Survey: Religious superiors support possibility of women deacons

  • Thread starter Thread starter SuscipeMeDomine
  • Start date Start date
Status
Not open for further replies.
Don’t forget about the decline in family size after the pill and the increase in divorce!
 
Correlation does not equal causation. Are you a statistician?

I see a big decline just after the war (perhaps due to the loss of young men to the conflict, but that requires deeper analysis), and in the mid-60s. Just when those social changes I spoke of kicked in. In Quebec for instance, the “Quiet Revolution” when a Liberal government replaced a very conservative government two decades old, coincided in time exactly with Vatican II. The period of decline on your graph in fact contradicts your earlier graph. In the earlier graph you show the decline starting in the mid-70s, whereas the second one shows a sharp decline starting in 1965, well before when you claim CITT and altar girls started. In fact CITT started by indult in the US in '69 and was made official in '77

So sorry, your dog won’t hunt. Not only are the two graphs contradictory, your analysis is very superficial at best.

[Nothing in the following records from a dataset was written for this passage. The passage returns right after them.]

One subsystem of SRR9222247.asm1 (Gibbons-Lab/2021_microbiome_course_data), a genome-scale metabolic model of an organism or community that the file does not name: 17 reactions and 10 genes.
The model file names no subsystems; reactions are grouped by the subsystem or pathway that their identifiers have in BiGG, VMH, KEGG or MetaCyc.

reaction | equation | compartment | EC | gene rule | PMID
Aldehyde dehydrogenase  propanal  NAD | H2O + NAD+ + Propanal → 2 H+ + NADH + Propionate (n-C3:0) | cytosol | - | k79_78_63 | -
Aldehyde dehydrogenase  aminoacetaldehyde  NAD | Aminoacetaldehyde C2H5NO + H2O + NAD+ → Glycine + 2 H+ + NADH | cytosol | - | k79_78_63 | -
Aldehyde dehydrogenase  methylmalonate semialdehyde  NAD | H2O + S Methylmalonate semialdehyde + NAD+ → 2 H+ + Methylmalonate + NADH | cytosol | - | k79_78_63 | -
Aldehyde dehydrogenase  hexanal  NAD | H2O + Hexanal + NAD+ → 2 H+ + Hexanoate (n-C6:0) + NADH | cytosol | 1.2.1.3, 1.2.1.36, 1.2.1.48, 1.2.1.5 | k79_78_63 | -
Arabinose reductase | L-Arabinose + H+ + NADPH ⇌ L Arabinitol + NADP+ | cytosol | 1.1.1.2, 1.1.1.21 | k79_56_102 | -
Beta glucosidase  cellobiose | Cellobiose + H2O → 2 D-Glucose | extracellular space | 3.2.1.21, 3.2.1.74 | k79_46_72 or k79_56_105 | -
Beta glucosidase  methyl alpha D glucoside | H2O + Alpha Methyl D glucoside → D-Glucose + Methanol | extracellular space | 3.2.1.21 | k79_46_72 | -
Beta glucosidase | H2O + Beta Methylglucoside → D-Glucose + Methanol | extracellular space | 3.2.1.21 | k79_46_72 | -
Galactarate dehydratase | D Galactarate → 5 Dehydro 4 deoxy D glucarate + H2O | cytosol | 4.2.1.42 | k79_113_10 | -
5 dehydro 4 deoxyglucarate dehydratase | 5 Dehydro 4 deoxy D glucarate + H+ → 2 5 Dioxopentanoate + CO2 + H2O | cytosol | - | k79_71_27 | -
5 dehydro 4 deoxyglucarate aldolase | 5 Dehydro 4 deoxy D glucarate → 2 Hydroxy 3 oxopropanoate + Pyruvate | cytosol | 4.1.2.20 | - | -
2 hydroxy 3 oxopropionate reductase  NAD | (R)-Glycerate + NAD+ ⇌ 2 Hydroxy 3 oxopropanoate + H+ + NADH | cytosol | 1.1.1.60 | k79_71_69 | -
Glucarate dehydratase | D-Glucarate → 5 Dehydro 4 deoxy D glucarate + H2O | cytosol | 4.2.1.40 | - | -
Inositol catabolic reactions  lumped | 2-Inosose + ATP → ADP + Dihydroxyacetone phosphate + 2 H+ + Malonate semialdehyde | cytosol | - | k79_85_23 | -
Methyl cis aconitase | 2-Methylcitrate ⇌ Methylisocitrate | cytosol | - | - | -
Maltodextrin glucosidase  dextrin | Dextrin + 2 H2O → 2 D-Glucose | cytosol | - | k79_60_27 | -
Salicin 6 phosphate glucohydrolase | H2O + Salicin 6-phosphate → 2 Hydroxymethyl phenol + D-Glucose 6-phosphate | cytosol | 3.2.1.86 | k79_103_28 or k79_56_105 or (k79_103_28 and k79_56_105) | -

Subsystem: Carbohydrates and related molecules
Biosynthesis of amino acids - Paenibacillus azoreducens
KEGG pathway pazr01230
Organism: Paenibacillus azoreducens (Prokaryotes > Bacteria > Bacilli > Paenibacillus)
Only part of this genome's gene assignments is listed here.
Class: Pathway map

[Formaldehyde assimilation, ribulose monophosphate pathway (module M00345, complete in this genome)]
1. D-Ribulose 5-phosphate + Formaldehyde <=> D-arabino-Hex-3-ulose 6-phosphate (R05338, EC 4.1.2.43). Catalysed by 3-hexulose-6-phosphate synthase: hxlA (PAJ34TS1_22010).
2. D-arabino-Hex-3-ulose 6-phosphate <=> D-Fructose 6-phosphate. Reaction R05339. No gene of this genome is placed on this step.
3. D-Fructose 6-phosphate <=> D-Fructose 1,6-bisphosphate. ATP + D-Fructose 6-phosphate <=> ADP + D-Fructose 1,6-bisphosphate (R00756, EC 2.7.1.11). Catalysed by 6-phosphofructokinase 1: pfkA (PAJ34TS1_48300).
4. D-Fructose 1,6-bisphosphate <=> D-Glyceraldehyde 3-phosphate. Reaction R01068. No gene of this genome is placed on this step.

[Arginine biosynthesis, ornithine => arginine (module M00844, partly present)]
1. Carbamoyl phosphate + L-Ornithine => L-Citrulline. Carbamoyl phosphate + L-Ornithine <=> Orthophosphate + L-Citrulline (R01398, EC 2.1.3.3). Catalysed by ornithine carbamoyltransferase: argF_1 (PAJ34TS1_12200).
2. L-Citrulline + L-Aspartate => N-(L-Arginino)succinate. Reaction R01954. No gene of this genome is placed on this step.
3. N-(L-Arginino)succinate => L-Arginine + Fumarate. N-(L-Arginino)succinate <=> Fumarate + L-Arginine (R01086, EC 4.3.2.1). Catalysed by argininosuccinate lyase: argH_2 (PAJ34TS1_61320).

[Further reactions]
Pyruvate => (S)-2-Acetolactate. (S)-2-Acetolactate + CO2 <=> 2 Pyruvate (R00226, EC 2.2.1.6). Catalysed by acetolactate synthase I/III small subunit: ilvN (PAJ34TS1_52580).
2-Oxobutanoate => (S)-2-Aceto-2-hydroxybutanoate. Pyruvate + 2-Oxobutanoate <=> (S)-2-Aceto-2-hydroxybutanoate + CO2 (R08648, EC 2.2.1.6). Catalysed by acetolactate synthase I/III small subunit: ilvN.
4-Phospho-L-aspartate => L-Aspartate 4-semialdehyde. L-Aspartate 4-semialdehyde + Orthophosphate + NADP+ <=> 4-Phospho-L-aspartate + NADPH + H+ (R02291, EC 1.2.1.11). Catalysed by aspartate-semialdehyde dehydrogenase: asd (PAJ34TS1_36110).
(2S,4S)-4-Hydroxy-2,3,4,5-tetrahydrodipicolinate => 2,3,4,5-Tetrahydrodipicolinate. 2,3,4,5-Tetrahydrodipicolinate + NAD+ + H2O <=> (2S,4S)-4-Hydroxy-2,3,4,5-tetrahydrodipicolinate + NADH + H+ (R04198, EC 1.17.1.8). Catalysed by 4-hydroxy-tetrahydrodipicolinate reductase: dapB (PAJ34TS1_24150).
(2S,4S)-4-Hydroxy-2,3,4,5-tetrahydrodipicolinate => 2,3,4,5-Tetrahydrodipicolinate. 2,3,4,5-Tetrahydrodipicolinate + NADP+ + H2O <=> (2S,4S)-4-Hydroxy-2,3,4,5-tetrahydrodipicolinate + NADPH + H+ (R04199, EC 1.17.1.8). Catalysed by 4-hydroxy-tetrahydrodipicolinate reductase: dapB.
L-Cystathionine => L-Homocysteine. L-Cystathionine + H2O <=> L-Homocysteine + Ammonia + Pyruvate (R01286, EC 4.4.1.13). Catalysed by cysteine-S-conjugate beta-lyase: metC (PAJ34TS1_51660).
2-Dehydro-3-deoxy-D-arabino-heptonate 7-phosphate => 3-Dehydroquinate. 2-Dehydro-3-deoxy-D-arabino-heptonate 7-phosphate <=> 3-Dehydroquinate + Orthophosphate (R03083, EC 4.2.3.4). Catalysed by 3-dehydroquinate synthase: aroB (PAJ34TS1_23880).
Glycerone phosphate <=> D-Glyceraldehyde 3-phosphate. D-Glyceraldehyde 3-phosphate <=> Glycerone phosphate (R01015, EC 5.3.1.1). Catalysed by triosephosphate isomerase (TIM): tpiA (PAJ34TS1_63620).
D-Glyceraldehyde 3-phosphate <=> 3-Phospho-D-glyceroyl phosphate. D-Glyceraldehyde 3-phosphate + Orthophosphate + NAD+ <=> 3-Phospho-D-glyceroyl phosphate + NADH + H+ (R01061, EC 1.2.1.12). Catalysed by glyceraldehyde 3-phosphate dehydrogenase (phosphorylating): gap (PAJ34TS1_63640).
Phosphoenolpyruvate => Pyruvate. ATP + Pyruvate <=> ADP + Phosphoenolpyruvate (R00200, EC 2.7.1.40). Catalysed by pyruvate kinase: pyk (PAJ34TS1_50490).
L-Threonine => 2-Oxobutanoate. L-Threonine <=> 2-Oxobutanoate + Ammonia (R00996, EC 4.3.1.19). Catalysed by threonine dehydratase: ilvA (PAJ34TS1_09010).
L-Methionine => S-Adenosyl-L-methionine. Orthophosphate + Diphosphate + S-Adenosyl-L-methionine <=> ATP + L-Methionine + H2O (R00177, EC 2.5.1.6). Catalysed by S-adenosylmethionine synthetase: metK (PAJ34TS1_61690).
D-Erythrose 4-phosphate + D-Fructose 6-phosphate <=> Sedoheptulose 7-phosphate + D-Glyceraldehyde 3-phosphate. Sedoheptulose 7-phosphate + D-Glyceraldehyde 3-phosphate <=> D-Erythrose 4-phosphate + D-Fructose 6-phosphate (R08575, EC 2.2.1.2). Catalysed by transaldolase: fsa_1 (PAJ34TS1_03450), fsa_2 (PAJ34TS1_36640).
D-erythro-3-Methylmalate => 2-Oxobutanoate. 2-Oxobutanoate + CO2 + NADH + H+ <=> D-erythro-3-Methylmalate + NAD+ (R00994, EC 1.1.1.85). Catalysed by 3-isopropylmalate dehydrogenase: leuB (PAJ34TS1_52550).
Phenylpyruvate => L-Phenylalanine. L-Phenylalanine + 2-Oxoglutarate <=> Phenylpyruvate + L-Glutamate (R00694, EC 2.6.1.9). Catalysed by histidinol-phosphate aminotransferase: hisC (PAJ34TS1_23960).
3-(4-Hydroxyphenyl)pyruvate => L-Tyrosine. L-Tyrosine + 2-Oxoglutarate <=> 3-(4-Hydroxyphenyl)pyruvate + L-Glutamate (R00734, EC 2.6.1.9). Catalysed by histidinol-phosphate aminotransferase: hisC.
Isocitrate => 2-Oxoglutarate. Isocitrate + NADP+ <=> 2-Oxoglutarate + CO2 + NADPH + H+ (R00267, EC 1.1.1.42). Catalysed by isocitrate dehydrogenase: icd (PAJ34TS1_50450).
O-Acetyl-L-serine + Hydrogen sulfide => L-Cysteine. O-Acetyl-L-serine + Hydrogen sulfide <=> L-Cysteine + Acetate (R00897, EC 2.5.1.47). Catalysed by cysteine synthase: cysK_2 (PAJ34TS1_64710).
3-(Imidazol-4-yl)-2-oxopropyl phosphate => L-Histidinol phosphate. L-Histidinol phosphate + 2-Oxoglutarate <=> 3-(Imidazol-4-yl)-2-oxopropyl phosphate + L-Glutamate (R03243, EC 2.6.1.9). Catalysed by histidinol-phosphate aminotransferase: hisC.
(2R,3S)-3-Isopropylmalate => 4-Methyl-2-oxopentanoate. (2R,3S)-3-Isopropylmalate + NAD+ <=> 4-Methyl-2-oxopentanoate + CO2 + NADH + H+ (R10052, EC 1.1.1.85). Catalysed by 3-isopropylmalate dehydrogenase: leuB.
L-Glutamate => L-Glutamine. ATP + L-Glutamate + Ammonia <=> ADP + Orthophosphate + L-Glutamine (R00253, EC 6.3.1.2). Catalysed by glutamine synthetase: glnA_1 (PAJ34TS1_27430), glnA_2 (PAJ34TS1_51500).
L-Serine => Pyruvate. L-Serine <=> Pyruvate + Ammonia (R00220, EC 4.3.1.19). Catalysed by threonine dehydratase: ilvA.
O-Phospho-L-serine => L-Cysteine. O-Phospho-L-serine + Hydrogen sulfide <=> L-Cysteine + Orthophosphate (R07274, EC 2.5.1.47). Catalysed by cysteine synthase: cysK_2.

[Modules complete in this genome]
Formaldehyde assimilation, ribulose monophosphate pathway (M00345)
Isoleucine biosynthesis, threonine => 2-oxobutanoate => isoleucine (M00570)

I also find it laughable that altar girls and CITT are keeping vocations away. The abbey I’m attached to is also struggling for vocations and it has no altar girls… it’s a men’s abbey, and they use non-ordained monks as acolytes. So it can’t be the altar girls. Communion is given as the communicant desires. In any event the level of reverence shown by the monks is exemplary regardless of how they receive. The liturgy (OF) is beautiful, in Gregorian chant (Latin Propers, Latin/Greek Gregorian ordinary, French plainchant for the prayers and readings). It’s exactly as SC desired the liturgy to become. Gregorian chant not only has pride of place, but the only musical place in the Mass: it’s used every day, also for the Divine Office (Lauds and Vespers, and hymns at the other hours which are in French)

In fact the monastery has to often reject vocations because they are really looking for a more traditionalist liturgy instead of becoming Benedictines which is far deeper than just the liturgy.

So again, there’s more going on than your (contradictory) graphs show.
Don’t forget about the decline in family size after the pill and the increase in divorce!
Very true, Quebec used to have large families (around 10 kids was the norm, I’ve heard of up to 20), and each family would try to give at least one vocation to the Church. Some families even more than one. Now the average family size in Quebec declined to below 2 kids per family.
 
Last edited:
Or perhaps the trends will reverse, and a new generation may find a calling to the priesthood more appealing. It seems to be true in localized pockets.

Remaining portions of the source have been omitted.